ひょっこりひょうたん島に素敵な温泉

「チルい」という言葉をかみしめながら、東京にもどってきた。
能登の家に戻る時は、近所のおばあちゃんに「おかえりなさい」といわれる。
東京にいく日は、「いってらっしゃい。コロナに気をつけてね」なんていわれる。
「これ食べたら、コロナにならないよ」と、家の前の海で採れた今年のワカメを
いっぱいもらった。乾燥したワカメは、近くの富来(とぎ)の「道の駅」に納品する。
金沢あたりの人たちも、「能登のワカメは美味い」ことを知っているので、すぐに完売する。
昨年、「少しわけて」とお願いして、東京のお店に並べるとやはりすぐに完売。
今年もお願いして少し買わせてもろうた。味噌汁に豆腐といっしょにいれると、湯気の中に能登
の海が蜃気楼のようにあらわれる?そんな能登自慢なワカメ。

東京にくる時は、藤瀬(ふじせ)の霊水を汲み、ひょっこりひょうたん島のモデルになった能登島の
「水」という食堂で朝飯を食べ(いつもぶりのカマを焼いてもらう。総菜3品、ごはん、みそ汁付きで950円。先月から100円値上がり)、
和倉温泉の「総湯」という湯本みたいな(加賀屋もそこのお湯)に480円(440円?チケットを買うので、忘れた)で入る。
今月まで大改装中なので、今回は能登島の「ひょっこり温泉」(550円)に始めていった。朝9時半からあいている。
11時くらいだったけど、駐車場には、他府県ナンバーのキャンピングカーとか、ワンボックスカーなどがいっぱい
とまっていて、お風呂の入り口には「ただいま混みあってます」と書いてあった。ぬるい泡泡ぶろふたつ、暑い湯、露天風呂があり、
「混みあう」という感じでもない。ぬるいあわあわに浸かっていると、隣のあわあわに浸かった同じ世代の人に、
「どこからですか・・・?」と声をかけられたので、しかとしたいところだが、何かの縁なので「志賀(しか)からです」
と答えた。「ぼくは、埼玉からきました。定年を迎えたので終の棲家を能登にしようかと思い、これから二年ほど、
能登島に家を借りて住みはじめました」とのこと。話にのると、なんぼぬるい温泉とはいえ、ゆでだこになるので、
「そうですか、いい空気を吸って長生きしてください」とだけ伝えて、露天風呂にいった。

♪波をちゃぷちゃぷちゃぷちゃぷかきわけて
(ちゃぷちゃぷちゃぷ)
雲をすいすいすいすい追い抜いて
(すいすいすい)
ひょうたん島はどこへ行く
ボクらを乗せてどこへ行く
(ううううーううううー)。。。と鼻歌がでそうになるほど、気持ちがいい温泉。

3日前に、珠洲の珪藻土七輪屋さんにいった時も、所沢ナンバーの白いワンボックスカーから同世代の男の人が
降りてきて、七輪をあれこれ見て迷っていたので、「よくばり七輪」をすすめてあげた。やはり能登くらしを始めた初心者らしい。
ぼくらの世代になると「一生もの」の時間が短くなるので、「どうせなら、値段がはっても、一番いいもの」
を選んだほがいい、と、ぼくは思っている。23000円くらいするけど、魚や肉を焼いてもうまいし、
火消し壷にもなるよう、ピタット蓋がついている。なんなら、ぼくの「三日坊主の焙煎塾」に通って、ロースター(老スター)
の道をいく、という人生もあることを説明したら、目が輝いていた。マスクをはずし、「ぼくは〇〇いいます。こんな顔です。
覚えていてください」と挨拶された。ヤクザな人生を歩いてきたぼくとは、真逆の人生を歩いてきたような人だ。

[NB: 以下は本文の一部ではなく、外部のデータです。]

Column: 41467_2023_37454_MOESM7_ESM.xlsx-DEgenes_L444P-L444P2-gene
Caption: A-SYN levels and comparable levels of DA neurons (Fig. 5E–G), organoids were analyzed at **4**  Supplementary Data 4
Genes (1125): ABCF1, ABHD14A, ACAT2, ACTG1, ACTN1, ADAM12, ADAMTS1, ADARB1, ADGRG2, AFAP1L2, AFDN, AFF3, AHNAK, AHR, AIFM1, AJAP1, AK1, AK2, AK4, AKAP12, AKAP9, ALCAM, ALDOA, ALPK1, AMD1, ANK2, ANK3, ANKRD12, ANKRD28, ANKRD50, ANKRD6, ANP32B, ANP32E, ANXA2, AP1S2, AP2B1, AP3B1, APCDD1, APEX1, APOD, APOE, APOO, APP, ARHGAP21, ARHGEF26, ARID5B, ARL4C, ARMCX3, ARPC1B, ARPC5, ARPP19, ARPP21, ARRDC3, ASCL1, ASMTL, ASXL3, ATAD2, ATF3, ATOX1, ATP1A2, ATP1B3, ATP5IF1, ATP5MC2, ATP5MC3, ATP5ME, ATP6AP2, ATP6V0E1, ATP6V1H, ATXN7L3B, AZGP1, B2M, BAALC, BAMBI, BASP1, BAX, BCHE, BCKDHB, BCLAF3, BEX2, BEX3, BEX4, BEX5, BLVRB, BMP4, BMP7, BNIP3, BOC, BRD9, BRI3, BSG, BST2, BTBD17, BTF3, BTG1, BTG3, BZW1, C12orf57, C19orf81, C1QL1, C1orf198, C1orf54, CA14, CACHD1, CACNA2D1, CACYBP, CADM1, CADM2, CADM3, CADM4, CADPS2, CALB2, CALD1, CALM1, CANX, CAPG, CARHSP1, CASK, CBLN2, CBX1, CBX3, CBX5, CCDC160, CCL2, CCN1, CCN2, CCND1, CCND2, CCNG1, CCNI, CD55, CD63, CD81, CD9, CD99, CDC42, CDH19, CDH2, CDH6, CDH7, CDK16, CDK6, CDKN1C, CEBPB, CEBPD, CEBPZOS, CEMIP2, CENPU, CENPV, CEP112, CEP170, CERT1, CETN2, CFAP20, CFL1, CGGBP1, CHCHD10, CHCHD2, CHCHD5, CHID1, CHL1, CHLSN, CHM, CHMP2B, CITED2, CKB, CLDN5, CLEC11A, CLIC1, CLN5, CLU, CLYBL, CMBL, CMC1, CMTM5, CMTM8, CNN3, CNP, CNR1, CNTN1, CNTN6, COA1, COL19A1, COL1A1, COL1A2, COL20A1, COL2A1, COL3A1, COL4A1, COL4A2, COL4A5, COL4A6, COL5A2, COL6A1, COL6A3, COMMD3, COMT, COTL1, COX7C, CPXM1, CRABP1, CRABP2, CREB5, CRIP2, CRMP1, CRYBG3, CSRNP3, CSRP2, CST3, CTSC, CTSL, CXCL12, CXCR4, DAB2, DBI, DCLK2, DCN, DCX, DCXR, DDAH2, DDR1, DDX1, DDX17, DDX24, DDX3X, DDX5, DECR1, DEK, DHX40, DIO3, DLK1, DLL3, DNAJA1, DNAJC1, DNM3, DPCD, DPF1, DPP6, DPYSL2, DPYSL3, DRAXIN, DST, DSTN, DTYMK, DUSP15, DUSP26, DUSP4, DUT, DYNC1H1, DYNC1I2, DYNC1LI2, DYNLL1, EBF3, ECEL1, EDN3, EDNRB, EEF1D, EEF2, EFNA5, EFNB2, EGFLAM, EGR1, EHBP1, EHD4, EIF1, EIF1AX, EIF2S3, EIF3D, EIF3E, EIF3F, EIF3J, EIF4A2, EIF4G2, EIF5, EIF5B, ELAVL4, ELMOD1, EMC10, EN1, EN2, ENC1, ENO1, EPB41L4A, EPHA3, EPHA7, EPHB1, EPS8, ERBB3, ERBB4, ERC1, ETFB, ETS1, EVL, EXOC5, EZR, FABP5, FADS1, FAM133B, FAM13C, FAM181A, FAM181B, FAM32A, FAM89B, FAT1, FBLN1, FBXL17, FDFT1, FDPS, FER, FGFBP3, FIGN, FILIP1, FILIP1L, FKBP1B, FKBP3, FLNA, FLRT3, FN1, FNBP1L, FOS, FOSB, FREM2, FRMD6, FRZB, FSCN1, FSIP2, FSTL1, FTH1, FTL, FUBP1, FUT9, FXR1, FZD2, FZD7, GAB1, GADD45B, GAP43, GAPDH, GAS1, GAS6, GAS7, GCSH, GDF10, GDF15, GFRA1, GFRA3, GGCT, GINS2, GLIPR2, GLOD4, GLRX, GNAI2, GNAS, GNB1, GNG11, GNG2, GNG3, GOPC, GPC3, GPCPD1, GPI, GPM6A, GPM6B, GPRC5C, GPRIN3, GRIA4, GSE1, GSN, GSTM3, GSTP1, GTF2I, GUK1, GULP1, GYPC, H1-0, H1-10, H1-2, H1-4, H1-5, H2AC11, H2AC14, H2AC15, H2AC16, H2AC17, H2AC20, H2AC4, H2AC6, H2AC8, H2AJ, H2AZ1, H2BC13, H2BC17, H2BC18, H2BC5, H2BC9, H3-3A, H3C10, H3C2, H3C4, H3C7, H3C8, H4C3, H4C4, H4C5, H4C8, HADHB, HDAC2, HES1, HES4, HES6, HIGD2A, HINT1, HMCN1, HMGA2, HMGB1, HMGB2, HMGCS1, HMGN1, HMGN2, HMGN5, HNRNPA2B1, HNRNPA3, HNRNPAB, HNRNPD, HNRNPDL, HNRNPK, HNRNPU, HOXA10, HOXA2, HOXA5, HOXA6, HOXA7, HOXA9, HOXB3, HOXB7, HOXB9, HOXC9, HOXD10, HOXD11, HP1BP3, HS6ST1, HSD17B12, HSP90AA1, HSP90AB1, HSP90B1, HSPA12A, HSPA1B, HSPA4L, HSPB1, HSPH1, ID1, ID2, ID3, ID4, IDH1, IDI1, IER2, IER3, IER5, IFITM2, IGDCC3, IGF2, IGF2BP2, IGFBP2, IGFBP5, IL17D, IL1RAPL1, IMPDH2, INA, INSC, IP6K2, IRX1, IRX2, IRX3, IRX5, ITGA1, ITGA4, ITGA6, ITGAV, ITGB3BP, ITM2A, ITM2C, JAG1, JAK1, JAM2, JPH1, JPT1, JUN, JUNB, KCNK12, KCTD12, KDM1A, KDM5B, KHDRBS2, KHDRBS3, KIAA1755, KIDINS220, KIF1A, KIF5C, KIFAP3, KIT, KLF9, KLHL13, KLHL23, KNOP1, KPNA2, KRT18, KRT8, L1TD1, LAMA4, LAMB1, LAMC1, LAMP5, LAPTM4A, LBH, LDHA, LDHB, LGALS1, LGMN, LHX2, LHX9, LIMCH1, LIN7A, LIN7C, LIX1, LMNB1, LMO1, LMO2, LMO3, LMO4, LPAR1, LRP2, LRRC17, LRRC4B, LRRN1, LRRTM2, LSAMP, LYPD1, MAB21L1, MAB21L2, MAFB, MAGED1, MAGED2, MAL, MAML2, MAP1B, MAP2, MAP3K4, MAP4K4, MAPK10, MAPK6, MAPRE1, MAPRE2, MAPT, MARCKS, MARCKSL1, MASP1, MATR3, MAZ, MCTS1, MDK, MEF2C, MEGF10, MEGF9, MEIS1, MEIS2, MEST, METAP2, METRN, MFAP2, MFAP4, MGAT4C, MLLT11, MLLT3, MMADHC, MMP17, MMP2, MORC4, MORF4L2, MOXD1, MPZ, MRFAP1, MRPL3, MSI2, MSX1, MT-ATP6, MT-CO1, MT-CO2, MT-CO3, MT-CYB, MT-ND1, MT-ND2, MT-ND4, MT-ND5, MYH10, MYL6, MYO5A, MYT1L, NASP, NAV2, NCAM1, NCKAP5, NDFIP2, NDUFB1, NDUFB4, NECTIN3, NEDD4L, NEGR1, NENF, NES, NEUROD1, NEUROD4, NFATC2, NFIA, NFIB, NGFR, NICOL1, NID2, NKX2-5, NLRP1, NME3, NMU, NOVA1, NPC2, NPM1, NPPC, NPW, NQO2, NR2F1, NR2F2, NR4A2, NRARP, NRCAM, NREP, NRG1, NRIP3, NRP1, NRXN1, NSG1, NSG2, NSRP1, NT5DC2, NTM, NTRK2, NUCLEOLIN, NUDT16, NUDT4, OCIAD1, OCIAD2, ODC1, ODF2L, OLFM1, OLFML2A, OLIG3, ONECUT1, ONECUT2, OPN3, ORC6, OTX2, P4HA1, PABPC1, PAFAH1B3, PAG1, PAK2, PAK3, PAK5, PAPSS2, PAX2, PAX3, PAX6, PBK, PCBD1, PCDH17, PCDH18, PCDH7, PCDHA12, PCDHB2, PCLAF, PCLO, PCP4, PCSK1, PCSK1N, PDE10A, PDE11A, PDE1C, PDE4D, PDE4DIP, PDLIM7, PDPN, PDZRN3, PDZRN4, PEA15, PEG10, PFDN2, PFDN5, PGM5, PHACTR1, PHACTR3, PHF6, PHLDA1, PHPT1, PHYHIPL, PITPNC1, PITX2, PJA2, PKIA, PKIB, PLCD1, PLD3, PLEKHA8, PLEKHG4B, PLIN2, PLK2, PLP1, PLP2, PLS3, PLTP, PMAIP1, PNMA1, PNRC1, POLB, POSTN, POU3F1, POU4F2, PPA1, PPDPF, PPP1R10, PPP1R14B, PPP1R14C, PPP1R15A, PPP1R17, PPP1R1A, PRDX1, PRDX2, PRDX4, PRDX6, PRKAR2B, PRKX, PRMT2, PRPS1, PRSS12, PRSS23, PRTG, PSMA7, PSMD10, PSME2, PTBP2, PTGDS, PTGER3, PTGER4, PTGES3, PTGR1, PTMA, PTN, PTP4A1, PTPRO, PTPRZ1, PTX3, PXMP2, QKI, QPRT, RAB11FIP1, RAB32, RAB34, RAB3C, RAB4A, RABAC1, RAC3, RACK1, RAD21, RAD23B, RAN, RANBP1, RAPGEF2, RAPGEF5, RARRES2, RASAL2, RASL11B, RBBP4, RBBP7, RBFOX1, RBM41, RBMX, RBMX2, RBP1, RCAN1, RCN1, RCN2, RDX, RERE, RFX4, RGCC, RGS2, RGS4, RHEB, RHOB, RMDN1, RND2, RND3, ROBO2, ROCK2, RORB, RPE65, RPL10A, RPL11, RPL13, RPL17, RPL18, RPL18A, RPL22L1, RPL23A, RPL24, RPL26, RPL27, RPL29, RPL3, RPL30, RPL32, RPL36, RPL36A, RPL36AL, RPL37, RPL39L, RPL41, RPL6, RPL7, RPL7A, RPLP1, RPRM, RPS10, RPS12, RPS14, RPS15, RPS15A, RPS18, RPS19, RPS20, RPS23, RPS27, RPS27L, RPS28, RPS29, RPS6, RPS6KA3, RPS7, RPS9, RRAGA, RRM2, RRP15, RSPO3, RSRC2, RTN1, RTN3, RTN4, RUNX1T1, RXRG, S100A10, S100A13, S100A16, S100A6, S100B, SASH1, SAT1, SCARB2, SCD5, SCG5, SCN3B, SCRG1, SCUBE2, SDC3, SDCBP, SEC11A, SEC61G, SELENOP, SELENOW, SEMA3C, SEMA6A, SENP7, SERP2, SERPINE2, SERPINF1, SERTAD1, SET, SETBP1, SFRP1, SFRP2, SH3BGRL, SH3BGRL3, SH3D19, SH3PXD2A, SHD, SHISA9, SHOX2, SHTN1, SIX1, SKA2, SLC15A3, SLC16A14, SLC16A3, SLC16A9, SLC17A6, SLC25A14, SLC25A5, SLC25A6, SLC2A1, SLC2A4RG, SLC35F1, SLC38A1, SLC3A2, SLC43A2, SLC44A2, SLITRK2, SLITRK6, SMARCA1, SMARCA5, SMARCE1, SMOC1, SMS, SNCG, SNRPE, SNTB1, SNW1, SNX3, SNX6, SOBP, SOCS2, SOCS3, SORBS1, SORBS2, SOX10, SOX11, SOX2, SOX4, SOX6, SOX9, SP5, SP9, SPAG9, SPARC, SPARCL1, SPART, SPATA6, SPC25, SPINT2, SPOCK1, SPOCK2, SPON2, SPSB3, SPTAN1, SPTBN1, SQLE, SREK1IP1, SRGAP1, SRGAP3, SRP14, SRSF3, SRSF5, SSBP2, SSR4, STAG2, STARD13, STAT3, STK17A, STMN1, STMN2, STMN4, STMP1, STXBP6, SUGT1, SVIP, SYAP1, SYNC, SYNE1, SYT1, SYT4, TAC1, TAGLN2, TAGLN3, TAL2, TBX2, TBX3, TCEA3, TCEAL1, TCEAL2, TCEAL3, TCEAL7, TCEAL8, TCEAL9, TCF12, TCF4, TENM2, TENM3, TENT5A, TERF2IP, TFAP2A, TFAP2B, TFCP2, TFDP2, TFPI2, TGFBR2, TGFBR3, TH, THBS1, THSD7A, THY1, TIMP1, TIMP2, TJP1, TLE4, TLE5, TLN1, TMA16, TMED10, TMEFF2, TMEM123, TMEM132C, TMEM158, TMEM167A, TMEM176A, TMEM35A, TMEM38B, TMEM47, TMOD3, TMPO, TMSB10, TMSB15A, TMSB15B, TMSB4X, TNIK, TNNI1, TNNT1, TOX3, TPI1, TPM1, TPM3, TPM4, TPT1, TPX2, TRA2B, TRAPPC2L, TRIM36, TRMT10C, TSC22D3, TSHZ2, TSPAN18, TSPAN5, TSPYL4, TTC3, TTC9B, TUBA1A, TUBA1B, TUBB, TUBB2A, TUBB2B, TWIST1, TXLNG, TXN, TXNIP, UBA1, UBB, UBC, UBE2B, UBE2E1, UBE2L6, UBE2T, UBL3, UCHL1, UNC119, UNC5D, UNCX, UPF3B, USP1, USP11, USP53, USP9X, VAMP2, VAT1L, VCAN, VIM, VIT, VSTM2B, VSX1, VXN, WASF1, WLS, WNT10B, WNT4, WSB1, WWTR1, XIAP, XPR1, XRCC5, YAF2, YBX1, YBX3, YPEL1, YWHAE, YWHAG, YWHAH, YWHAZ, ZC3H12C, ZDHHC9, ZEB1, ZEB2, ZFAND5, ZFAND6, ZFHX3, ZFHX4, ZFP36L1, ZIC1, ZIC2, ZMIZ1, ZNF106, ZNF22, ZNF253, ZNF280D, ZNF385D, ZNF462, ZNF493, ZNF503, ZNF626, ZNF677, ZNF682, ZNF711, ZNF93, ZSCAN18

ワンボックカーとか、キャンピングカーがはやり、「車中泊」が大人気になってきた。全国津々浦々、道の駅があるので、
トイレ、駐車場が困らないし、ところによっては温泉がいっしょになっているところも多い。
最近は「車中泊専用の宿」もあるのご存知?ぼくも地元の新聞を読んでいてはじめて知った。
カキと相撲の遠藤のふるさとの穴水に「田舎バックパッカーハウス」という宿?があるらしい。これからのトレンドやね!
つまり、車中泊では足りない「食べたり、調理したり」する共有スペースをお貸しします、という宿。